Autres causes du fatalisme, temporaire, une absence de « socialisation politique » : « Les dynamiques de fragmentation mais aussi de précarisation des travailleurs permettent alors de mieux saisir le refus d’identification au monde ouvrier, surtout chez les jeunes, et le manque d’unité du groupe ».
Peut-il encore lutter le prolétariat ?
« Les classes populaires voient donc leur conscience de classe confrontée à un obstacle de taille : celui du fatalisme issu du discours des classes dominantes. En l’occurrence, les nouveaux prolétaires pourront incorporer les discours les renvoyant à leur échec scolaire, à leur manque de motivation ou encore à leur position d’assistés. Si l’on peut dans cette perspective mieux comprendre la difficulté d’émergence des luttes sociales, difficile ne signifie pas impossible et les conditions demeurent régulièrement réunies pour que des mobilisations collectives se mettent en place, et que se jouent ponctuellement des épisodes de la lutte des classes ».
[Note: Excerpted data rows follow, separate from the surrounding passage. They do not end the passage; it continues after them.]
Tetrahydrofolate biosynthesis in Marinihelvus fidelis

Class: Cofactor biosynthesis. Proteins placed by automatic annotation (unreviewed entries).

Sub-pathway: 2-amino-4-hydroxy-6-hydroxymethyl-7,8-dihydropteridine diphosphate from 7,8-dihydroneopterin triphosphate
Step 3 of 4: dihydroneopterin aldolase (EC 4.1.2.25); 7,8-dihydroneopterin epimerase (EC 5.1.99.8). Genes: folB (F3N42_08230, A0A5N0TA21)
  7,8-dihydroneopterin = 6-hydroxymethyl-7,8-dihydropterin + glycolaldehyde [RHEA:10540]
  7,8-dihydroneopterin = 7,8-dihydromonapterin [RHEA:45328]

Sub-pathway: 7,8-dihydrofolate from 2-amino-4-hydroxy-6-hydroxymethyl-7,8-dihydropteridine diphosphate and 4-aminobenzoate
Step 2 of 2: tetrahydrofolate synthase (EC 6.3.2.17); dihydrofolate synthase (EC 6.3.2.12). Genes: F3N42_07805 (A0A5N0TAM6)
  (6S)-5,6,7,8-tetrahydrofolyl-(gamma-L-Glu)(n) + L-glutamate + ATP = (6S)-5,6,7,8-tetrahydrofolyl-(gamma-L-Glu)(n+1) + ADP + phosphate + H(+) [RHEA:10580]
  7,8-dihydropteroate + L-glutamate + ATP = 7,8-dihydrofolate + ADP + phosphate + H(+) [RHEA:23584]
  (6R)-5,10-methylenetetrahydrofolyl-(gamma-L-Glu)(n) + L-glutamate + ATP = (6R)-5,10-methylenetetrahydrofolyl-(gamma-L-Glu)(n+1) + ADP + phosphate + H(+) [RHEA:51912]
  10-formyltetrahydrofolyl-(gamma-L-Glu)(n) + L-glutamate + ATP = 10-formyltetrahydrofolyl-(gamma-L-Glu)(n+1) + ADP + phosphate + H(+) [RHEA:51904]

Sub-pathway: 5,6,7,8-tetrahydrofolate from 7,8-dihydrofolate
Step 1 of 1: dihydrofolate reductase (EC 1.5.1.3). Genes: F3N42_12330 (A0A5N0T759)
  (6S)-5,6,7,8-tetrahydrofolate + NADP(+) = 7,8-dihydrofolate + NADPH + H(+) [RHEA:15009]

Not placed at a step:
Other members. Genes: folK (F3N42_08235, A0A5N0T8E4), folK (F3N42_12905, A0A5N0T8S4)
Tetrahydrofolate biosynthesis in Blattabacterium cuenoti STAT

Class: Cofactor biosynthesis. Proteins placed by automatic annotation (unreviewed entries).

Sub-pathway: 2-amino-4-hydroxy-6-hydroxymethyl-7,8-dihydropteridine diphosphate from 7,8-dihydroneopterin triphosphate
Step 3 of 4: dihydroneopterin aldolase (EC 4.1.2.25). Genes: folB (STAT_354, A0A224AIQ2)
  7,8-dihydroneopterin = 6-hydroxymethyl-7,8-dihydropterin + glycolaldehyde [RHEA:10540]

Sub-pathway: 7,8-dihydrofolate from 2-amino-4-hydroxy-6-hydroxymethyl-7,8-dihydropteridine diphosphate and 4-aminobenzoate
Step 1 of 2: dihydropteroate synthase (EC 2.5.1.15). Genes: folP (STAT_536, A0A224AKL3)
  (7,8-dihydropterin-6-yl)methyl diphosphate + 4-aminobenzoate = 7,8-dihydropteroate + diphosphate [RHEA:19949]

Sub-pathway: 5,6,7,8-tetrahydrofolate from 7,8-dihydrofolate
Step 1 of 1: dihydrofolate reductase (EC 1.5.1.3). Genes: folA (STAT_195, A0A224AJ05)
  (6S)-5,6,7,8-tetrahydrofolate + NADP(+) = 7,8-dihydrofolate + NADPH + H(+) [RHEA:15009]

Not placed at a step:
Other members. Genes: folK (STAT_014, A0A224AIH3)
Tetrahydrofolate biosynthesis in Candidatus Phytoplasma phoenicium

Class: Cofactor biosynthesis. Proteins placed by automatic annotation (unreviewed entries).

Other members. Genes: folA (AlmWB_01510, A0A0L0MKY9), C6B37_00095 (A0A2S8NVH8)
Organism: Naegleria gruberi. Proteins placed by automatic annotation (unreviewed entries).

Sub-pathway: 5,6,7,8-tetrahydrofolate from 7,8-dihydrofolate
Step 1 of 1: dihydrofolate reductase (EC 1.5.1.3); thymidylate synthase (EC 2.1.1.45). Genes: NAEGRDRAFT_76251 (D2W4C0)
  (6S)-5,6,7,8-tetrahydrofolate + NADP(+) = 7,8-dihydrofolate + NADPH + H(+) [RHEA:15009]
  dUMP + (6R)-5,10-methylene-5,6,7,8-tetrahydrofolate = 7,8-dihydrofolate + dTMP [RHEA:12104]

Pathway: tetrahydrofolate biosynthesis (cofactor biosynthesis) in Naegleria gruberi.
Organism: Tachuris rubrigastra. Proteins placed by automatic annotation (unreviewed entries).

Other members. Genes: Dhfr (TACRUB_R01437, A0A7K4WW43)

Pathway: tetrahydrofolate biosynthesis (cofactor biosynthesis) in Tachuris rubrigastra.
Tetrahydrofolate biosynthesis in Mobiluncus curtisii ATCC 43063

Class: Cofactor biosynthesis. Proteins placed by automatic annotation (unreviewed entries).

Sub-pathway: 2-amino-4-hydroxy-6-hydroxymethyl-7,8-dihydropteridine diphosphate from 7,8-dihydroneopterin triphosphate
Step 4 of 4: 2-amino-4-hydroxy-6-hydroxymethyldihydropteridine diphosphokinase (EC 2.7.6.3); dihydroneopterin aldolase (EC 4.1.2.25). Genes: folK (HMPREF0573_10365, D6ZIY5)
  6-hydroxymethyl-7,8-dihydropterin + ATP = (7,8-dihydropterin-6-yl)methyl diphosphate + AMP + H(+) [RHEA:11412]
  7,8-dihydroneopterin = 6-hydroxymethyl-7,8-dihydropterin + glycolaldehyde [RHEA:10540]

Not placed at a step:
Other members. Genes: folA (HMPREF0573_10015, D6ZHY5)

Il ne faut pas déflorer toutes les analyses pertinentes de ce petit ouvrage, qui en contient des tonnes (et fort pertinentes comme par ex sur les tristes coordinations maquées par les « virtuoses du militantisme », le sens réel des émeutes ou la « plasticité » négative de la notion de précaire).
L’auteure n’est pas une représentante politique d’un parti, ni déterminée à argumenter en faveur de la création d’un parti de classe pour la révolution, et nécessaire pour l’homogénéité du prolétariat, on ne la couvrira pas de reproches car elle avance tout doucement en conclusion vers le chemin qui y mène du fait de son constat, anti-fataliste : « … si des luttes sociales se maintiennent,  dans l’univers du travail comme à ses marges, elles manquent toutefois nettement de groupe central comme de mots d’ordre fédérateurs ». Et, en toute honnêteté, qu’elle soit remerciée encore pour les banalités de base si réconfortantes et si vraies de la permanence du mouvement ouvrier, et pour avoir traité avec intelligence des possibles sorties de l’ornière dominante… en rappelant les formes classiques de l’union grandissante des prolétaires, sous-jacentes, masquées encore par l’individuation dominante : la solidarité et la capacité d’agir ensemble, toutes catégories confondues.